Even had it not been for her doubts of Blake, the girl’s modesty would have caused her to think twice before repeating to him the Englishman’s insulting proposal. While she yet hesitated and delayed, Winthrope came down with a second attack of fever. Blake, who until then had held himself sullenly apart from him as well as from Miss Leslie, at once softened to a gentler, or, at least, to a more considerate mood. Though his speech and bearing continued morose, he took upon himself all the duties of night nurse, besides working and foraging several hours each day.

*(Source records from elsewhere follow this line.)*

3068. Transport of 6-Trans-Leukotriene B4, Active Transport
   6-trans-LTB4 [cytosol] + ATP [cytosol] + H2O [cytosol] → ADP [cytosol] + H+ [cytosol] + Pi [cytosol] + 6-trans-LTB4 [extracellular]
   Evidence: PMID 7966417

3069. Transport of Cis, Cis-11, 14-Eicosadienoyl Coenzyme A, Active Transport
   ATP [cytosol] + H2O [cytosol] + Cis,Cis-11,14-Eicosadienoic Acid [cytosol] → ADP [cytosol] + H+ [cytosol] + Pi [cytosol] + Cis,Cis-11,14-Eicosadienoic Acid [extracellular]
   Evidence: PMID 24653705, 9831619, 5555776, 23104810

3070. Transport of Cis, Cis-11, 14-Eicosadienoyl Coenzyme A, Diffusion
   Cis,Cis-11,14-Eicosadienoic Acid [cytosol] ⇌ Cis,Cis-11,14-Eicosadienoic Acid [extracellular]

3071. Transport of Androsterone Sulfate
   androsterone sulfate [cytosol] ⇌ androsterone sulfate [extracellular]
   Evidence: PMID 20649839, 16317684

3072. Transport of 5, 12, 20-Trihete, Active Transport
   5,12,20-TriHETE [cytosol] + ATP [cytosol] + H2O [cytosol] → ADP [cytosol] + H+ [cytosol] + Pi [cytosol] + 5,12,20-TriHETE [extracellular]
   Evidence: PMID 7966417

3073. Transport of Leukotriene B5, Active Transport
   ATP [cytosol] + H2O [cytosol] + leukotriene B5 [cytosol] → ADP [cytosol] + H+ [cytosol] + Pi [cytosol] + leukotriene B5 [extracellular]
   Evidence: PMID 7966417

3074. Intracellular Transport of Cortisone
   cortisone [endoplasmic reticulum] ⇌ cortisone [cytosol]
   Evidence: PMID 20649839, 16317684

3075. Extracellular Transport of Cortisone
   cortisone [cytosol] ⇌ cortisone [extracellular]
   Evidence: PMID 20649839, 16317684

3076. Transport of Dodecanedioic Acid by FATP
   ATP [cytosol] + H2O [cytosol] + Dodecanedioic Acid [cytosol] → ADP [cytosol] + H+ [cytosol] + Pi [cytosol] + Dodecanedioic Acid [extracellular]
   Evidence: PMID 24653705, 9831619, 5555776, 23104810

3077. Transport of Dodecanedioic Acid by Diffusion
   Dodecanedioic Acid [cytosol] ⇌ Dodecanedioic Acid [extracellular]

3078. Transport of N-Formimidoyl-L-Glutamate
   N-formimino-L-glutamate [cytosol] ⇌ N-formimino-L-glutamate [extracellular]

3079. Transport of Galactitol
   galactitol [cytosol] ⇌ galactitol [extracellular]

3080. Transport of Glycerol-2-Phosphate
   2 H+ [cytosol] + Glycerol 2-Phosphate [cytosol] ⇌ 2 H+ [extracellular] + Glycerol 2-Phosphate [extracellular]

3081. Transport of Hexadecanediocacid by FATP
   ATP [cytosol] + H2O [cytosol] + Hexadecanediocacid [cytosol] → ADP [cytosol] + H+ [cytosol] + Pi [cytosol] + Hexadecanediocacid [extracellular]
   Evidence: PMID 24653705, 9831619, 5555776, 23104810

3082. Transport of Hexadecanediocacid by Diffusion
   Hexadecanediocacid [cytosol] ⇌ Hexadecanediocacid [extracellular]
   Evidence: PMID 10331655, 11478366

3083. Transport of Homogentisate
   homogentisate [cytosol] ⇌ homogentisate [extracellular]

3084. Transport of Homocitrulline
   Homocitrulline [cytosol] ⇌ Homocitrulline [extracellular]

3085. 3- (3-Hydroxyphenyl)Propionate Transport via Proton Symport, Reversible into Caco 2 Cells
   H+ [extracellular] + 3-(3-Hydroxy-Phenyl)Propionate [extracellular] ⇌ H+ [cytosol] + 3-(3-Hydroxy-Phenyl)Propionate [cytosol]
   Evidence: PMID 15479001, 12663291, 12739169

3086. 3-Hydroxyphenylpropionic Acid Uptake
   3-Hydroxyphenylpropionic Acid (3-Hppa) [extracellular] ⇌ 3-(3-Hydroxy-Phenyl)Propionate [cytosol]
   Evidence: PMID 12904817, 12663291

3087. Transport of Hexanoate, Peroxisome
   hexanoyl-CoA [peroxisome] ⇌ hexanoyl-CoA [cytosol]

3088. MAR00169
   hexanoyl-CoA [cytosol] ⇌ hexanoyl-CoA [mitochondria]
   Genes: DBI

3089. Transport of Hexanoate, Cytosol
   hexanoyl-CoA [cytosol] ⇌ hexanoyl-CoA [extracellular]

3090. Transport of W-Carboxy Leukotriene B4, Active Transport
   20-COOH-LTB4 [cytosol] + ATP [cytosol] + H2O [cytosol] → ADP [cytosol] + H+ [cytosol] + Pi [cytosol] + 20-COOH-LTB4 [extracellular]
   Evidence: PMID 7966417

3091. Transport of W-Hydroxyl Leukotriene B4, Intracellular Transport
   20-OH-LTB4 [endoplasmic reticulum] + ATP [endoplasmic reticulum] + H2O [endoplasmic reticulum] → 20-OH-LTB4 [cytosol] + ADP [endoplasmic reticulum] + H+ [endoplasmic reticulum] + Pi [endoplasmic reticulum]
   Evidence: PMID 7966417

3092. Transport of W-Hydroxyl Leukotriene B4, Active Transport
   20-OH-LTB4 [cytosol] + ATP [cytosol] + H2O [cytosol] → ADP [cytosol] + H+ [cytosol] + Pi [cytosol] + 20-OH-LTB4 [extracellular]
   Evidence: PMID 7966417

3093. Transport of L-Pipecolic Acid by Sodium Symport, Extracellular
   Na+ [cytosol] + L-pipecolate [cytosol] ⇌ Na+ [extracellular] + L-pipecolate [extracellular]
   Evidence: PMID 7464982
39491.0 (lanl/friendlyNets): genome-scale metabolic model of Agathobacter rectalis
File 39491.0.xml in the GitHub repository lanl/friendlyNets.

The model has 1027 reactions, 971 metabolites and 637 genes. Metabolites by compartment: cytosol 884, extracellular space 87.
The model file names no subsystems; reactions are grouped by the subsystem or pathway that their identifiers have in BiGG, VMH, KEGG or MetaCyc.

Subsystems (reactions, genes):
- Reactions with no subsystem: 270, 187
- Transport: 95, 85
- Exchange and demand reactions: 90, 0
- Purine metabolism: 52, 41
- Pyrimidine metabolism: 39, 29
- Porphyrin and chlorophyll metabolism: 32, 22
- Fatty acid biosynthesis: 24, 12
- Phenylalanine, tyrosine and tryptophan biosynthesis: 21, 18
- Glycine, serine and threonine metabolism: 20, 16
- Arginine and proline metabolism: 17, 19
- Glycolysis / Gluconeogenesis: 15, 19
- Cysteine and methionine metabolism: 14, 15
- Lysine biosynthesis: 14, 10
- Alanine, aspartate and glutamate metabolism: 13, 19
- Nicotinate and nicotinamide metabolism: 13, 10
- Terpenoid backbone biosynthesis: 13, 7
- Galactose metabolism: 13, 12
- Pantothenate and CoA biosynthesis: 12, 7
- Valine, leucine and isoleucine biosynthesis: 11, 12
- Amino sugar and nucleotide sugar metabolism: 11, 9
- Ubiquinone and other terpenoid-quinone biosynthesis: 11, 3
- Starch and sucrose metabolism: 10, 15
- Histidine metabolism: 10, 11
- biotin biosynthesis I: 10, 4
- Riboflavin metabolism: 9, 5
- Thiamine metabolism: 9, 8
- One carbon pool by folate: 9, 7
- Pentose phosphate pathway: 9, 10
- Peptidoglycan biosynthesis: 7, 5
- Propanoate metabolism: 7, 10
- Pyruvate metabolism: 7, 8
- Streptomycin biosynthesis: 6, 12
- Citrate cycle (TCA cycle): 6, 7
- Fatty acid elongation: 6, 1
- Biotin metabolism: 6, 1
- Vitamin B6 metabolism: 6, 5
- Pentose and glucuronate interconversions: 5, 4
- Valine, leucine and isoleucine degradation: 5, 3
- Glycerophospholipid metabolism: 5, 2
- Methane metabolism: 4, 5
- Sulfur metabolism: 4, 5
- molybdenum cofactor biosynthesis: 4, 4
- Glyoxylate and dicarboxylate metabolism: 3, 5
- beta-Alanine metabolism: 3, 3
- Fructose and mannose metabolism: 3, 3
- Phenylalanine metabolism: 3, 6
- Carbon fixation in photosynthetic organisms: 3, 5
- D-Glutamine and D-glutamate metabolism: 3, 3
- ubiquinol-8 biosynthesis (eukaryotic): 3, 0
- glycine biosynthesis II: 3, 0
- L-methionine biosynthesis I: 3, 0
- Lysine degradation: 2, 1
- Taurine and hypotaurine metabolism: 2, 2
- Nitrogen metabolism: 2, 1
- Butanoate metabolism: 2, 2
- adenosylcobalamin biosynthesis II (aerobic): 2, 1
- D-Alanine metabolism: 2, 2
- aerobic respiration I (cytochrome c): 2, 2
- Glycerolipid metabolism: 2, 3
- long-chain fatty acid activation: 2, 1
- Folate biosynthesis: 2, 1
- thiazole biosynthesis II (aerobic bacteria): 2, 2
- superpathway of chorismate metabolism: 2, 0
- Biosynthesis of siderophore group nonribosomal peptides: 1, 1
- Benzoate degradation: 1, 1
- S-adenosyl-L-methionine cycle I: 1, 1
- (aminomethyl)phosphonate degradation: 1, 1
- Fatty Acid Degradation: 1, 1
- poly(ribitol phosphate) wall teichoic acid biosynthesis I (B. subtilis): 1, 1
- L-lysine biosynthesis I: 1, 2
- superpathway of phospholipid biosynthesis I (bacteria): 1, 1
- rubber biosynthesis: 1, 1
- glycerol degradation V: 1, 2
- Glutathione metabolism: 1, 2
- ATP biosynthesis: 1, 18
- superpathway of methylglyoxal degradation: 1, 1
- ophiobolin F biosynthesis: 1, 1
- Selenocompound metabolism: 1, 1
- Carbon fixation pathways in prokaryotes: 1, 1
- Lipopolysaccharide biosynthesis: 1, 3
- 9-decynoate biosynthesis: 1, 3
- sedoheptulose bisphosphate bypass: 1, 2
- thiamine diphosphate biosynthesis I (E. coli): 1, 1
- cytidylyl molybdenum cofactor biosynthesis: 1, 1
- thiazole biosynthesis I (facultative anaerobic bacteria): 1, 1
- methylerythritol phosphate pathway I: 1, 1
- glycogen degradation I: 1, 2
- Tryptophan metabolism: 1, 0
- L-lysine degradation VII: 1, 0
- Synthesis and degradation of ketone bodies: 1, 0
- enterobacterial common antigen biosynthesis: 1, 0
- trehalose biosynthesis I: 1, 0
- L-histidine degradation V: 1, 0
- mixed acid fermentation: 1, 0
- L-cysteine degradation II: 1, 0

Biomass reaction biomass: 0.00719528 Mn2+ + 0.0251172 Phosphatidylglycerol dioctadecanoyl + 0.00309563 Stearoyllipoteichoic acid (n=24), linked, unsubstituted + 0.00309563 Stearoyllipoteichoic acid (n=24), linked, glucose substituted + 0.00719528 Heme + 0.0251172 Stearoylcardiolipin (B. subtilis) + 0.00309563 Stearoyllipoteichoic acid (n=24), linked, N-acetyl-D-glucosamine + 0.00309563 tcam + 0.00309563 Stearoyllipoteichoic acid (n=24), linked, D-alanine substituted + 0.00719528 Cl- + 0.0116907 dGTP + 0.00719528 S-Adenosyl-L-methionine + 0.409331 Glycine + 0.176189 L-Phenylalanine + RNA transcription + Protein biosynthesis + 0.00719528 Siroheme + 0.161028 L-Proline + 0.00719528 Calomide + 0.00719528 Tetrahydrofolate + 0.00719528 FAD + 0.0544956 L-Tryptophan + 0.0151845 TTP + 0.0424026 GTP + 0.00309563 glycerol teichoic acid (n=45), linked, unsubstituted + 0.11104 L-Tyrosine + 0.186842 L-Threonine + 0.267561 L-Alanine + 0.00719528 Sulfate + 0.0261242 CTP + 0.261005 L-Glutamine + 0.0251172 phosphatidylethanolamine dioctadecanoyl + 41.2914 ATP + 0.00719528 NADP + 0.056954 L-Cysteine + 0.00719528 Fe2+ + 0.00719528 BIOT + 0.193398 L-Arginine + 0.00719528 Putrescine + 0.34746 L-Leucine + 0.00719528 UDP-N-acetylglucosamine + 0.00719528 CoA + 0.00719528 ACP + 0.00719528 Spermidine + 0.148326 L-Aspartate + 0.00719528 TPP + 0.00309563 glycerol teichoic acid (n=45), linked, D-ala substituted + 0.00719528 Mg + 0.00309563 Bactoprenyl diphosphate + 0.00719528 NAD + DNA replication + 0.261005 L-Glutamate + 0.00309563 Peptidoglycan polymer (n subunits) + 0.0151845 dATP + 0.00719528 FMN + 0.00719528 Ca2+ + 0.00719528 K+ + 0.216753 L-Serine + 0.00719528 GSH + 0.00719528 Zn2+ + 0.00719528 Menaquinone 8 + 0.307716 L-Valine + 0.148326 L-Asparagine + 41.257 H+ + 0.0819482 L-Histidine + 0.113498 L-Methionine + 0.0116907 dCTP + 0.00719528 Riboflavin + 0.270429 L-Isoleucine + 0.0282247 UTP + 0.00719528 5-Methyltetrahydrofolate + 0.00719528 fe3 + 0.323695 L-Lysine + 0.00719528 10-Formyltetrahydrofolate + 0.00309563 glycerol teichoic acid (n=45), linked, glucose substituted + 0.00719528 Ubiquinone-8 + 0.00719528 Co2+ + 0.00719528 Cu2+ + 0.00719528 Pyridoxal phosphate + 0.00719528 2-Demethylmenaquinone 8 => 0.00719528 apo-ACP + Biomass + 0.00719528 Cobinamide + 41.2498 Phosphate + 0.00719528 Dimethylbenzimidazole + 41.257 ADP + 0.0123825 Peptidoglycan polymer (n-1 subunits) + 45.354 H2O + 0.184897 PPi
Guanine ribonucleotide biosynthesis, IMP => GDP,GTP (module M00050, complete in this genome):
(1) IMP => Xanthosine 5'-phosphate. IMP + NAD+ + H2O <=> Xanthosine 5'-phosphate + NADH + H+ (R01130, EC 1.1.1.205). Catalysed by IMP dehydrogenase: Syn6312_1570.
(2) Xanthosine 5'-phosphate => GMP. ATP + Xanthosine 5'-phosphate + Ammonia <=> AMP + Diphosphate + GMP (R01230, EC 6.3.5.2). Catalysed by GMP synthase (glutamine-hydrolysing): Syn6312_2532, Syn6312_3270. Alternatively: ATP + Xanthosine 5'-phosphate + L-Glutamine + H2O <=> AMP + Diphosphate + GMP + L-Glutamate (R01231, EC 6.3.5.2). Catalysed by GMP synthase (glutamine-hydrolysing): Syn6312_2532, Syn6312_3270.
(3) GMP <=> GDP. ATP + GMP <=> ADP + GDP (R00332, EC 2.7.4.8). Catalysed by guanylate kinase: Syn6312_0787.
(4) GDP <=> GTP. ATP + GDP <=> ADP + GTP (R00330, EC 2.7.4.6). Catalysed by nucleoside-diphosphate kinase: Syn6312_2392.

Pyrimidine ribonucleotide biosynthesis, UMP => UDP/UTP,CDP/CTP (module M00052, complete in this genome):
(1) UMP <=> UDP. ATP + UMP <=> ADP + UDP (R00158, EC 2.7.4.22). Catalysed by uridylate kinase: Syn6312_2988.
(2) UDP <=> UTP. ATP + UDP <=> ADP + UTP (R00156, EC 2.7.4.6). Catalysed by nucleoside-diphosphate kinase: Syn6312_2392.
(3) UTP => CTP. ATP + UTP + Ammonia <=> ADP + Orthophosphate + CTP (R00571, EC 6.3.4.2). Catalysed by CTP synthase: Syn6312_0851. Alternatively: ATP + UTP + L-Glutamine + H2O <=> ADP + Orthophosphate + CTP + L-Glutamate (R00573, EC 6.3.4.2). Catalysed by CTP synthase: Syn6312_0851.
(4) CTP <=> CDP. ATP + CDP <=> ADP + CTP (R00570, EC 2.7.4.6). Catalysed by nucleoside-diphosphate kinase: Syn6312_2392.

Adenine ribonucleotide biosynthesis, IMP => ADP,ATP (module M00049, complete in this genome):
(1) IMP => N6-(1,2-Dicarboxyethyl)-AMP. GTP + IMP + L-Aspartate <=> GDP + Orthophosphate + N6-(1,2-Dicarboxyethyl)-AMP (R01135, EC 6.3.4.4). Catalysed by adenylosuccinate synthase: Syn6312_2163.
(2) N6-(1,2-Dicarboxyethyl)-AMP => AMP. N6-(1,2-Dicarboxyethyl)-AMP <=> Fumarate + AMP (R01083, EC 4.3.2.2). Catalysed by adenylosuccinate lyase: Syn6312_1566.
(3) AMP <=> ADP. ATP + AMP <=> 2 ADP (R00127, EC 2.7.4.3). Catalysed by adenylate kinase: Syn6312_3173.
(4) ADP <=> ATP. ATP + NDP <=> ADP + Nucleoside triphosphate (R00331, EC 2.7.4.6). Catalysed by nucleoside-diphosphate kinase: Syn6312_2392.

Deoxyribonucleotide biosynthesis, ADP/GDP/CDP/UDP => dATP/dGTP/dCTP/dUTP (module M00053, partly present):
(1) ADP => dADP. Reaction R02017. No gene of this genome is placed on this step.
(2) dADP <=> dATP. ATP + dADP <=> ADP + dATP (R01137, EC 2.7.4.6). Catalysed by nucleoside-diphosphate kinase: Syn6312_2392.
(3) New starting compound: GDP => dGDP. Reaction R02019. No gene of this genome is placed on this step.
(4) dGDP <=> dGTP. ATP + dGDP <=> ADP + dGTP (R01857, EC 2.7.4.6). Catalysed by nucleoside-diphosphate kinase: Syn6312_2392.
(5) New starting compound: CDP => dCDP. Reaction R02024. No gene of this genome is placed on this step.
(6) dCDP <=> dCTP. ATP + dCDP <=> ADP + dCTP (R02326, EC 2.7.4.6). Catalysed by nucleoside-diphosphate kinase: Syn6312_2392.
(7) New starting compound: UDP <=> dUDP. Reaction R02018. No gene of this genome is placed on this step.
(8) dUDP <=> dUTP. ATP + dUDP <=> ADP + dUTP (R02331, EC 2.7.4.6). Catalysed by nucleoside-diphosphate kinase: Syn6312_2392.

Pyrimidine deoxyribonucleotide biosynthesis, UDP => dTTP (module M00938, partly present):
(1) UDP <=> dUDP. Reaction R02018. No gene of this genome is placed on this step.
(2) dUDP <=> dUTP. Reaction R02331 (Syn6312_2392), as in step 8 of module M00053.
(3) dUTP => dUMP. Reaction R02100. No gene of this genome is placed on this step.
(4) dUMP => dTMP. 5,10-Methylenetetrahydrofolate + dUMP + NADPH + H+ <=> Tetrahydrofolate + dTMP + NADP+ (R06613, EC 2.1.1.148). Catalysed by thymidylate synthase (FAD): Syn6312_1820.
(5) dTMP => dTDP. ATP + dTMP <=> ADP + dTDP (R02094, EC 2.7.4.9). Catalysed by dTMP kinase: Syn6312_2402.
(6) dTDP <=> dTTP. ATP + dTDP <=> ADP + dTTP (R02093, EC 2.7.4.6). Catalysed by nucleoside-diphosphate kinase: Syn6312_2392.

Adenine ribonucleotide degradation, AMP => Urate (module M00958, partly present):
(1) AMP => IMP. Reaction R00181. No gene of this genome is placed on this step.
(2) IMP => Inosine. IMP + H2O <=> Inosine + Orthophosphate (R01126, EC 3.1.3.5). Catalysed by 5'-nucleotidase: Syn6312_2353; 5'/3'-nucleotidase: Syn6312_0677; 5'-nucleotidase / UDP-sugar diphosphatase: Syn6312_1733.
(3) From the substrate of step 1: AMP => Adenosine. AMP + H2O <=> Adenosine + Orthophosphate (R00183, EC 3.1.3.5). Catalysed by 5'-nucleotidase: Syn6312_2353; 5'/3'-nucleotidase: Syn6312_0677; 5'-nucleotidase / UDP-sugar diphosphatase: Syn6312_1733.
(4) Adenosine => Inosine. Adenosine + H2O <=> Inosine + Ammonia (R01560, EC 3.5.4.4). Catalysed by adenosine deaminase: Syn6312_2975; purine-nucleoside/S-methyl-5'-thioadenosine phosphorylase / adenosine deaminase: Syn6312_0623.
(5) Inosine <=> Hypoxanthine. Inosine + Orthophosphate <=> Hypoxanthine + alpha-D-Ribose 1-phosphate (R01863, EC 2.4.2.1). Catalysed by purine-nucleoside phosphorylase: Syn6312_1624; purine-nucleoside/S-methyl-5'-thioadenosine phosphorylase / adenosine deaminase: Syn6312_0623.
(6) Hypoxanthine => Xanthine. Reaction R01768 or R01769. No gene of this genome is placed on this step.
(7) Xanthine => Urate. Reaction R02103 or R02107. No gene of this genome is placed on this step.

Guanine ribonucleotide degradation, GMP => Urate (module M00959, partly present):
(1) GMP => Guanosine. GMP + H2O <=> Guanosine + Orthophosphate (R01227, EC 3.1.3.5). Catalysed by 5'-nucleotidase: Syn6312_2353; 5'/3'-nucleotidase: Syn6312_0677; 5'-nucleotidase / UDP-sugar diphosphatase: Syn6312_1733.
(2) Guanosine <=> Guanine. Guanosine + Orthophosphate <=> Guanine + alpha-D-Ribose 1-phosphate (R02147, EC 2.4.2.1). Catalysed by purine-nucleoside phosphorylase: Syn6312_1624; purine-nucleoside/S-methyl-5'-thioadenosine phosphorylase / adenosine deaminase: Syn6312_0623.
(3) Guanine => Xanthine. Guanine + H2O <=> Xanthine + Ammonia (R01676, EC 3.5.4.3). Catalysed by guanine deaminase: Syn6312_2451.
(4) Xanthine => Urate. Reaction R02103 or R02107. No gene of this genome is placed on this step.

Much to Miss Leslie’s surprise, she found herself tending the invalid through the daytime almost as though nothing had happened. But everything about this wild and perilous life was so strange and unnatural to her that she found herself accepting the most unconventional relations as a regular consequence of the situation. She was feverishly eager for anything that might occupy her mind; for she felt that to brood over the future might mean madness. The mere thought of the possibilities was far too terrifying to be calmly dwelt upon. Though slight, there had been some little comfort in the belief that she could rely on Winthrope. But now she was left alone with her doubt and dread. Even if she had nothing to fear from Blake, there were all the savage dangers of the coast, and behind those, far worse, the fever.

Meantime Blake went about his share of the camp work, gruff and silent, but with the usual concrete results. He brought load after load of fresh cocoanuts, and took great pains to hunt out the deliciously flavored eggs of the frigate birds to tempt Winthrope’s failing appetite. When Miss Leslie suggested that beef juice would be much better for the invalid than broth, he went out immediately in search of a gum-bearing tree, and that night, after heating a small quantity of gum in the cigarette case with the adder poison, he spent hours replacing his arrow-heads with small barbed tips that could be loosened from their sockets by a slight pull.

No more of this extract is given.